- Opening Delimiter -

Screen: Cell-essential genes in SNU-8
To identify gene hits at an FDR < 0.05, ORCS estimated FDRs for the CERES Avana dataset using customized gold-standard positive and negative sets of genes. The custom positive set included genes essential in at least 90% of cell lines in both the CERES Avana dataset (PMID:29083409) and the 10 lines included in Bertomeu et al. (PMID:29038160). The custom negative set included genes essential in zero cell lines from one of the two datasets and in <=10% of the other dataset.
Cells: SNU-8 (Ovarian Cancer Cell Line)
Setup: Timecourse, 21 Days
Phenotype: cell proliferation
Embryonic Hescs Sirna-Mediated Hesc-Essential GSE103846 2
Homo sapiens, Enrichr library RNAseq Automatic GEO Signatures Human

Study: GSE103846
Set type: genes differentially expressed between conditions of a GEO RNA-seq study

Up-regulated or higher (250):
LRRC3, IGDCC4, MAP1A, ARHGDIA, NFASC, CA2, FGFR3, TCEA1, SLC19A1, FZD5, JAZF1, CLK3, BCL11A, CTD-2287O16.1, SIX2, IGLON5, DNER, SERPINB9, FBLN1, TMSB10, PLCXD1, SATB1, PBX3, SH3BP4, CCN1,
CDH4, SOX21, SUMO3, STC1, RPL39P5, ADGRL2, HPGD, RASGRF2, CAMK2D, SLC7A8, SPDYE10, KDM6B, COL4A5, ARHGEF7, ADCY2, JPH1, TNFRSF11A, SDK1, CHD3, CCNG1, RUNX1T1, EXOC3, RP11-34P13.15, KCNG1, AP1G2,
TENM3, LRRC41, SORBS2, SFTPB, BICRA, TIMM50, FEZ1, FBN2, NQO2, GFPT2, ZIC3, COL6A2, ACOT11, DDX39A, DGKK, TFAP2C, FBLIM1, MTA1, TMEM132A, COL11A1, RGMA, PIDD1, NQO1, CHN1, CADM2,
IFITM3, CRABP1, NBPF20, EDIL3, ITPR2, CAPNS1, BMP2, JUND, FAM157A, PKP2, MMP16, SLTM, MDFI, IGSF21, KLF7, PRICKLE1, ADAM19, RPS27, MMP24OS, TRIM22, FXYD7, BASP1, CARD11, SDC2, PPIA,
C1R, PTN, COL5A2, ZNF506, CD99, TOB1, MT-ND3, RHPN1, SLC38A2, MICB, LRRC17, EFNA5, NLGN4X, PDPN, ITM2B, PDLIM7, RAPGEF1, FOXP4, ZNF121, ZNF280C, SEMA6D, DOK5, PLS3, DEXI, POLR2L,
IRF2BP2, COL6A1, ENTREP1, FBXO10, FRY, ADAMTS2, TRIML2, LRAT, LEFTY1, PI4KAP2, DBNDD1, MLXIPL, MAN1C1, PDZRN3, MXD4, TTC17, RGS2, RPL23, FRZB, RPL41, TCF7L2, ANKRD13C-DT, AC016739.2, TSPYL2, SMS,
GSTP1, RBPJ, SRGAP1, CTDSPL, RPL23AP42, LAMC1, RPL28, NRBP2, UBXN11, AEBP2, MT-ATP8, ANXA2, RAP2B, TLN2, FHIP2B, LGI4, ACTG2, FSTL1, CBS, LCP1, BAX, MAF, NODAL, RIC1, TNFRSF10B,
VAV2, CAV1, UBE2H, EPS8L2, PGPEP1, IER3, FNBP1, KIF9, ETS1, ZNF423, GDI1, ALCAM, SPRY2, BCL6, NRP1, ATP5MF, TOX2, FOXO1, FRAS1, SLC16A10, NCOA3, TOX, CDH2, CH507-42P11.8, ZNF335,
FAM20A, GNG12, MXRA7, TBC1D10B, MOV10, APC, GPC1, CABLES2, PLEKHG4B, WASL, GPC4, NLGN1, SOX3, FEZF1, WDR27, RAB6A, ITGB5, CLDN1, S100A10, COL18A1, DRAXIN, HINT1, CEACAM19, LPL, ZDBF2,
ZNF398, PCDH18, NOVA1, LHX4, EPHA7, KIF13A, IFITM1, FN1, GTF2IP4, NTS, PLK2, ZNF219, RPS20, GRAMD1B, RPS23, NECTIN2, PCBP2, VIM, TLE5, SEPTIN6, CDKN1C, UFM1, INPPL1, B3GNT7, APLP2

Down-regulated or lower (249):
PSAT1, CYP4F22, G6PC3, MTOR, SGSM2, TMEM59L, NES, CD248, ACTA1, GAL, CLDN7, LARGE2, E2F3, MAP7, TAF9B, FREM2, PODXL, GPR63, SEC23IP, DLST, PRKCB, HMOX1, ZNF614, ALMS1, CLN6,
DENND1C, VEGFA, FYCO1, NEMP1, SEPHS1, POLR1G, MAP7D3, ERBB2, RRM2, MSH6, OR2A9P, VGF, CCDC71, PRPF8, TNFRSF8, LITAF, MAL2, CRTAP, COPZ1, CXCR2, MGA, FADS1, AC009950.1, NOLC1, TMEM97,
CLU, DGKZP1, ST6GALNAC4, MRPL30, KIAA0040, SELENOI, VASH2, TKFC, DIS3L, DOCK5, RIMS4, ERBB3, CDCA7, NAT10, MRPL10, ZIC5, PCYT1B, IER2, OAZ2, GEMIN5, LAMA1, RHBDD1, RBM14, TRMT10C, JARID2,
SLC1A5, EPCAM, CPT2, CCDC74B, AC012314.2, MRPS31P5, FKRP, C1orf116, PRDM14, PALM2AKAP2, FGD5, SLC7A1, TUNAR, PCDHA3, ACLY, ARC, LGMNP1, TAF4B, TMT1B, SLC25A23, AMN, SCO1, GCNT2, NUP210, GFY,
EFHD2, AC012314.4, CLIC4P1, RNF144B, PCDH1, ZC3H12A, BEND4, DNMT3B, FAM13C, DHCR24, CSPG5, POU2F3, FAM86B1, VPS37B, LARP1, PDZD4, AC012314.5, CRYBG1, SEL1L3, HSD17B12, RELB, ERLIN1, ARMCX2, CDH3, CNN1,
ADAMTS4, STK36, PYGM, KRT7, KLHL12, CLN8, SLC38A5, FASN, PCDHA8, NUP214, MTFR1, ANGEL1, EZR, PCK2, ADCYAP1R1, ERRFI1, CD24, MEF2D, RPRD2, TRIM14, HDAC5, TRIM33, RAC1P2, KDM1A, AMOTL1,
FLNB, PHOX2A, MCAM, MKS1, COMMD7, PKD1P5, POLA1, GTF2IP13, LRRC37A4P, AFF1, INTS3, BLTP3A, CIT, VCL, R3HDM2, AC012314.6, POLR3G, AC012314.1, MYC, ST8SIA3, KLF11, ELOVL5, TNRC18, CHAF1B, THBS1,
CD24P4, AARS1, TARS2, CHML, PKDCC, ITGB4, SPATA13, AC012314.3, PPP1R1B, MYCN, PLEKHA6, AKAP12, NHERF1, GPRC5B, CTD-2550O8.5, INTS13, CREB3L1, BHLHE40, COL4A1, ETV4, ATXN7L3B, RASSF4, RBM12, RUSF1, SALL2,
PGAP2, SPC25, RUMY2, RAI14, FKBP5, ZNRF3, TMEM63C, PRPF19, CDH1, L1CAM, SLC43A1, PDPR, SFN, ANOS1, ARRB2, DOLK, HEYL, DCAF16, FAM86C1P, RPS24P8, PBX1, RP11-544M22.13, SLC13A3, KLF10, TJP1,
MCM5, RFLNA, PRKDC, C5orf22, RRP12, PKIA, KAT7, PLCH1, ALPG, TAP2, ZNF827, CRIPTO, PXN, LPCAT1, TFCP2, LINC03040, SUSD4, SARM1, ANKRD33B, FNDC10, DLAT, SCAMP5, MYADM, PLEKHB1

- Closing Delimiter -

WHAT IS REQUIRED: Restate the listing exactly, starting at its first line and ending at the line where "Study: GSE103846" occurs; include both and no other lines.

WRITTEN SOLUTION:
Screen: Cell-essential genes in SNU-8
To identify gene hits at an FDR < 0.05, ORCS estimated FDRs for the CERES Avana dataset using customized gold-standard positive and negative sets of genes. The custom positive set included genes essential in at least 90% of cell lines in both the CERES Avana dataset (PMID:29083409) and the 10 lines included in Bertomeu et al. (PMID:29038160). The custom negative set included genes essential in zero cell lines from one of the two datasets and in <=10% of the other dataset.
Cells: SNU-8 (Ovarian Cancer Cell Line)
Setup: Timecourse, 21 Days
Phenotype: cell proliferation
Embryonic Hescs Sirna-Mediated Hesc-Essential GSE103846 2
Homo sapiens, Enrichr library RNAseq Automatic GEO Signatures Human

Study: GSE103846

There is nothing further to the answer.